ISSUE SURROUNDING MANDATORY MEDIATION

Mandatory mediation compels parties to attempt to mediate in certain pre-decided forms of cases. However, as the quintessence of mediation is voluntariness, it has been frequently argued that when parties are compelled to attempt to mediate, nonetheless compelled to settle, the voluntary decision making of the parties is abated. Mediation can be mandated through three popular methods. The first method is through legislative schemes providing for the compulsory referral of cases on  certain matters to mediation. The second method, well-known  as ‘court-referred mediation’, allows the courts to refer certain cases to mediation irrespective of the consent of the parties.  The third method, known as quasi-compulsory mediation, through which mediation is indirectly mandated by the imposition of costs if a party refuses to undertake mediation before  instituting a suit. The demand to incorporate the  three methods of mediation within a single legislation has led to the creation of a separate mediation law in India, the Mediation Bill, 2021 (hereinafter ‘the Bill’). Section 6 of the Bill, which provides for the institution of mandatory pre-litigation mediation in civil and commercial matters has yet again raised the  argument of robbing parties of their voluntariness. Continually, at great length, mandatory mediation has been called an oxymoron and an ‘antithesis of mediation’. Although mandating mediation in a phased manner for certain classes of disputes may prove to be beneficial, in the same vein, the same allegedly detracts parties off their consent by coercing them to mediate before approaching courts.

ANALYSING VOLUNTARINESS

Coercion Within and not Into Mediation

Nolan Haey has defined consent as  an integral part of mediation. He defines two types of consent as being fundamental to mediation, particularly, ‘front-end participation consent’ and ‘back-end outcome consent’. In simpler terms, they disentangle as ‘compulsion to mediate and compulsion to settle’. Although the former may result in escalating the latter, it is imperative to understand the innate variance between the the two. Section 6 of the  Bill postulates a pre-litigatory form of mandatory mediation. This provision makes it mandatory, in civil matters to compulsorily opt for mediation before filing a suit in any civil court, notwithstanding an agreement for the same. However, an analysis of the above-mentioned provision  discloses that the essence of the mandate  here is limited to a compulsion to enter into mediation rather than compelling a settlement. Such compulsion is merely limited to attempting mediation rather than forcing a settlement. Section 6  in its unerring essence would construe as an attempt to mediate rather than forcing parties for a settlement through mediation.
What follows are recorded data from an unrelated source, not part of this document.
Semi-phosphorylative Entner-Doudoroff pathway, gluconate => glycerate-3P (module M00308, partly present)
(1) D-Gluconic acid => 2-Dehydro-3-deoxy-D-gluconate. Reaction R01538. No gene of this genome is placed on this step.
(2) 2-Dehydro-3-deoxy-D-gluconate => 2-Dehydro-3-deoxy-6-phospho-D-gluconate. ATP + 2-Dehydro-3-deoxy-D-gluconate <=> ADP + 2-Dehydro-3-deoxy-6-phospho-D-gluconate (R01541, EC 2.7.1.45). Catalysed by 2-dehydro-3-deoxygluconokinase: DTO10_00725, DTO10_00765, DTO10_07710, DTO10_24390.
(3) 2-Dehydro-3-deoxy-6-phospho-D-gluconate <=> D-Glyceraldehyde 3-phosphate + Pyruvate (R05605, EC 4.1.2.14). Catalysed by 2-dehydro-3-deoxyphosphogluconate aldolase / (4S)-4-hydroxy-2-oxoglutarate aldolase: eda (DTO10_00760).
(4) D-Glyceraldehyde 3-phosphate <=> 3-Phospho-D-glyceroyl phosphate. Reaction R01061 (gap, DTO10_04985), as in step 6 of module M00001. Alternatively: Reaction R01063 (DTO10_04985), as in step 6 of module M00001.
(5) 3-Phospho-D-glyceroyl phosphate <=> 3-Phospho-D-glycerate. Reaction R01512 (pgk), as in step 7 of module M00001.

Propanoyl-CoA metabolism, propanoyl-CoA => succinyl-CoA (module M00741, partly present)
(1) Propanoyl-CoA => (S)-Methylmalonyl-CoA. ATP + Propanoyl-CoA + HCO3- <=> ADP + Orthophosphate + (S)-Methylmalonyl-CoA (R01859, EC 6.4.1.3). Catalysed by propionyl-CoA carboxylase beta subunit: DTO10_02855.
(2) (S)-Methylmalonyl-CoA => (R)-Methylmalonyl-CoA. (R)-Methylmalonyl-CoA <=> (S)-Methylmalonyl-CoA (R02765, EC 5.1.99.1). Catalysed by methylmalonyl-CoA/ethylmalonyl-CoA epimerase: mce (DTO10_02860).
(3) (R)-Methylmalonyl-CoA <=> Succinyl-CoA (R00833, EC 5.4.99.2). Catalysed by methylmalonyl-CoA mutase: DTO10_02900, DTO10_02905.

Further reactions
  Acetyl-CoA => Malonyl-CoA. ATP + Acetyl-CoA + HCO3- <=> ADP + Orthophosphate + Malonyl-CoA (R00742, EC 6.4.1.2). Catalysed by acetyl-CoA carboxylase, biotin carboxylase subunit: accC (DTO10_03015), DTO10_16095, DTO10_24580; acetyl-CoA carboxylase carboxyl transferase subunit alpha: accA (DTO10_05080); acetyl-CoA carboxylase carboxyl transferase subunit beta: DTO10_05085; acetyl-CoA carboxylase biotin carboxyl carrier protein: accB (DTO10_03020), DTO10_16090, DTO10_24585.
  Crotonoyl-CoA <=> (S)-3-Hydroxybutanoyl-CoA. (S)-3-Hydroxybutanoyl-CoA <=> Crotonoyl-CoA + H2O (R03026, EC 4.2.1.150). Catalysed by short-chain-enoyl-CoA hydratase: DTO10_17465, DTO10_17610, DTO10_22085, DTO10_22100, DTO10_23010, DTO10_24595.
  (S)-3-Hydroxybutanoyl-CoA <=> Acetoacetyl-CoA. (S)-3-Hydroxybutanoyl-CoA + NAD+ <=> Acetoacetyl-CoA + NADH + H+ (R01975, EC 1.1.1.35). Catalysed by 3-hydroxyacyl-CoA dehydrogenase: DTO10_09625.
  Acetoacetyl-CoA <=> Acetyl-CoA. 2 Acetyl-CoA <=> CoA + Acetoacetyl-CoA (R00238, EC 2.3.1.9). Catalysed by acetyl-CoA C-acetyltransferase: DTO10_05490, DTO10_06435, DTO10_10920, DTO10_22170, DTO10_22180, DTO10_24500.
  (R)-3-Hydroxybutanoyl-CoA <=> Crotonoyl-CoA. (R)-3-Hydroxybutanoyl-CoA <=> Crotonoyl-CoA + H2O (R03027, EC 4.2.1.55). Catalysed by 3-hydroxybutyryl-CoA dehydratase: DTO10_22600, DTO10_24050, DTO10_24065.
  (2S)-Ethylmalonyl-CoA <=> (2R)-Ethylmalonyl-CoA (R09979, EC 5.1.99.1). Catalysed by methylmalonyl-CoA/ethylmalonyl-CoA epimerase: mce.
  Hydrogen peroxide => Oxygen. 2 Hydrogen peroxide <=> Oxygen + 2 H2O (R00009, EC 1.11.1.6). Catalysed by catalase: DTO10_01795, DTO10_09040, DTO10_10120, DTO10_17880.
  Glycine => L-Serine. 5,10-Methylenetetrahydrofolate + Glycine + H2O <=> Tetrahydrofolate + L-Serine (R00945, EC 2.1.2.1). Catalysed by glycine hydroxymethyltransferase: DTO10_10720.
  (S)-Malate <=> Pyruvate. (S)-Malate + NAD+ <=> Pyruvate + CO2 + NADH + H+ (R00214, EC 1.1.1.38). Catalysed by malate dehydrogenase (oxaloacetate-decarboxylating): DTO10_05095.
  Acetate => Acetyl-CoA. ATP + Acetate + CoA <=> AMP + Diphosphate + Acetyl-CoA (R00235, EC 6.2.1.1). Catalysed by acetyl-CoA synthetase: DTO10_05255, DTO10_05315.
  10-Formyltetrahydrofolate => 5,10-Methenyltetrahydrofolate. 5,10-Methenyltetrahydrofolate + H2O <=> 10-Formyltetrahydrofolate + H+ (R01655, EC 3.5.4.9). Catalysed by methylenetetrahydrofolate dehydrogenase (NADP+) / methenyltetrahydrofolate cyclohydrolase: DTO10_03000.
  5,10-Methenyltetrahydrofolate => 5,10-Methylenetetrahydrofolate. 5,10-Methylenetetrahydrofolate + NADP+ <=> 5,10-Methenyltetrahydrofolate + NADPH (R01220, EC 1.5.1.5). Catalysed by methylenetetrahydrofolate dehydrogenase (NADP+) / methenyltetrahydrofolate cyclohydrolase: DTO10_03000.
  Propanoyl-CoA => Propenoyl-CoA. Electron-transferring flavoprotein + Propanoyl-CoA <=> Reduced electron-transferring flavoprotein + Propenoyl-CoA (R04432, EC 1.3.8.1). Catalysed by butyryl-CoA dehydrogenase: DTO10_10905, DTO10_17600, DTO10_25000.
  3-Oxopropanoate => Acetyl-CoA. 3-Oxopropanoate + CoA + NAD+ <=> Acetyl-CoA + CO2 + NADH + H+ (R00705, EC 1.2.1.18, 1.2.1.27). Catalysed by malonate-semialdehyde dehydrogenase (acetylating) / methylmalonate-semialdehyde dehydrogenase: mmsA (DTO10_00530), mmsA (DTO10_15980), mmsA (DTO10_26015).
  3-Oxopropanoate => Acetyl-CoA. 3-Oxopropanoate + CoA + NADP+ <=> Acetyl-CoA + CO2 + NADPH + H+ (R00706, EC 1.2.1.18). Catalysed by malonate-semialdehyde dehydrogenase (acetylating) / methylmalonate-semialdehyde dehydrogenase: mmsA.
  Oxaloacetate => Phosphoenolpyruvate. ATP + Oxaloacetate <=> ADP + Phosphoenolpyruvate + CO2 (R00341, EC 4.1.1.49). Catalysed by phosphoenolpyruvate carboxykinase (ATP): pckA (DTO10_08470).
  D-Ribose 5-phosphate <=> 5-Phospho-alpha-D-ribose 1-diphosphate. ATP + D-Ribose 5-phosphate <=> AMP + 5-Phospho-alpha-D-ribose 1-diphosphate (R01049, EC 2.7.6.1). Catalysed by ribose-phosphate pyrophosphokinase: DTO10_12010.
  (Z)-But-2-ene-1,2,3-tricarboxylate <=> (2S,3R)-3-Hydroxybutane-1,2,3-tricarboxylate. (2S,3R)-3-Hydroxybutane-1,2,3-tricarboxylate <=> (Z)-But-2-ene-1,2,3-tricarboxylate + H2O (R04425, EC 4.2.1.99). Catalysed by aconitate hydratase A / 2-methylisocitrate dehydratase: acnA.
  Isocitrate => Glyoxylate. Isocitrate <=> Succinate + Glyoxylate (R00479, EC 4.1.3.1). Catalysed by isocitrate/methylisocitrate lyase: DTO10_05055.
  Pyruvate => Acetyl-CoA. Pyruvate + CoA + NAD+ <=> Acetyl-CoA + CO2 + NADH + H+ (R00209, EC 1.2.1.104). Catalysed by pyruvate dehydrogenase E1 component subunit alpha: pdhA (DTO10_19705); pyruvate dehydrogenase E1 component subunit beta: DTO10_19710; dihydrolipoyl dehydrogenase: lpdA; pyruvate dehydrogenase E2 component (dihydrolipoyllysine-residue acetyltransferase): DTO10_19715, DTO10_25300.
  Butanoyl-CoA => Crotonoyl-CoA. Butanoyl-CoA + FAD <=> FADH2 + Crotonoyl-CoA (R01175, EC 1.3.8.1). Catalysed by butyryl-CoA dehydrogenase: DTO10_10905, DTO10_17600, DTO10_25000.
  (S)-3-Hydroxybutanoyl-CoA <=> Acetoacetyl-CoA. (S)-3-Hydroxybutanoyl-CoA + NADP+ <=> Acetoacetyl-CoA + NADPH + H+ (R01976, EC 1.1.1.157). Catalysed by 3-hydroxybutyryl-CoA dehydrogenase: DTO10_10915, DTO10_17455, DTO10_17605, DTO10_19400, DTO10_22130, DTO10_22135.
  2-Oxoglutarate => Succinyl-CoA. 2-Oxoglutarate + CoA + NAD+ <=> Succinyl-CoA + CO2 + NADH + H+ (R08549, EC 1.2.1.105). Catalysed by 2-oxoglutarate dehydrogenase E1 component: sucA; dihydrolipoyl dehydrogenase: lpdA; 2-oxoglutarate dehydrogenase E2 component (dihydrolipoamide succinyltransferase): DTO10_01175.
  alpha-D-Glucose 6-phosphate <=> beta-D-Fructose 6-phosphate (R02740, EC 5.3.1.9). Catalysed by glucose-6-phosphate isomerase: DTO10_09195.
  L-Serine => Ammonia + Pyruvate. L-Serine <=> Pyruvate + Ammonia (R00220, EC 4.3.1.17, 4.3.1.19). Catalysed by L-serine dehydratase: sdaAB (DTO10_20340), sdaAA (DTO10_20345), sdaAA (DTO10_26190), DTO10_26195; threonine dehydratase: DTO10_01555.
  Formate => CO2. Formate + NAD+ <=> H+ + CO2 + NADH (R00519, EC 1.17.1.9). Catalysed by formate dehydrogenase major subunit: DTO10_09865.
  D-Gluconic acid => 6-Phospho-D-gluconate. ATP + D-Gluconic acid <=> ADP + 6-Phospho-D-gluconate (R01737, EC 2.7.1.12). Catalysed by gluconokinase: gntK (DTO10_11115), gntK (DTO10_13455).
  Links beta-D-Glucose and D-Glucono-1,5-lactone. beta-D-Glucose + NAD+ <=> D-Glucono-1,5-lactone + NADH + H+ (R01520, EC 1.1.1.47). Catalysed by glucose 1-dehydrogenase: DTO10_17000.
  Links beta-D-Glucose and D-Glucono-1,5-lactone. beta-D-Glucose + NADP+ <=> D-Glucono-1,5-lactone + NADPH + H+ (R01521, EC 1.1.1.47). Catalysed by glucose 1-dehydrogenase: DTO10_17000.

Additionally, in consonance with Turkey’s meditation law and section 12A of the Commercial Courts Act, the present bill allows parties to approach courts for interim relief, circumventing the need for  parties to compulsorily attempt mediation in exceptional circumstances. Section 8(1) of the bill ensures the liberty of the parties to approach appropriate courts for interim relief before and during the continuation of mediation proceedings.

One of the premier advantages of mandatory mediation, as divulged by Hutchinson is that it gradually produces skilled mediators resulting in ameliorating the quality of mediators and improving the legal health of the country. However, it is equally believed that inducing mandatory mediation instead of making the option of mediating voluntary depletes the process of its benefits. Within this frame of reference, it is imperative to understand that party autonomy and consent are limited to ‘within mediation’ and not ‘into mediation’. This boils down to the fact that the essence of mediation would not be destroyed if the parties reach a mediated settlement, even though the initiation was involuntary . Thereby, it would be farfetched to assume that mandating an attempt to mediate would rob parties of their voluntariness completely. The Bill through an ‘opt out’ clause has ensured that parties do not face any form of coercion post attempting mediation. Section 20(1) of the Bill fundamentally necessitates two formal meetings of the parties with the mediator at the beginning of the mediation proceedings. This is to be followed by an easy procedure to step out of the proceedings without arriving at a settlement agreement. This straightforward ‘opt out’ provision rules out the prospect of any form of coercion on the parties and ensures that the parties have the free-will to leave the mediation proceedings after the mandatory element has been fulfilled.


(Deborshi and Anirudh are law undergraduates at Symbiosis Law School, Noida. The author(s) may be contacted via email at sarkardeborshi@gmail.com and/ or anirudhkrishna29801@gmail.com)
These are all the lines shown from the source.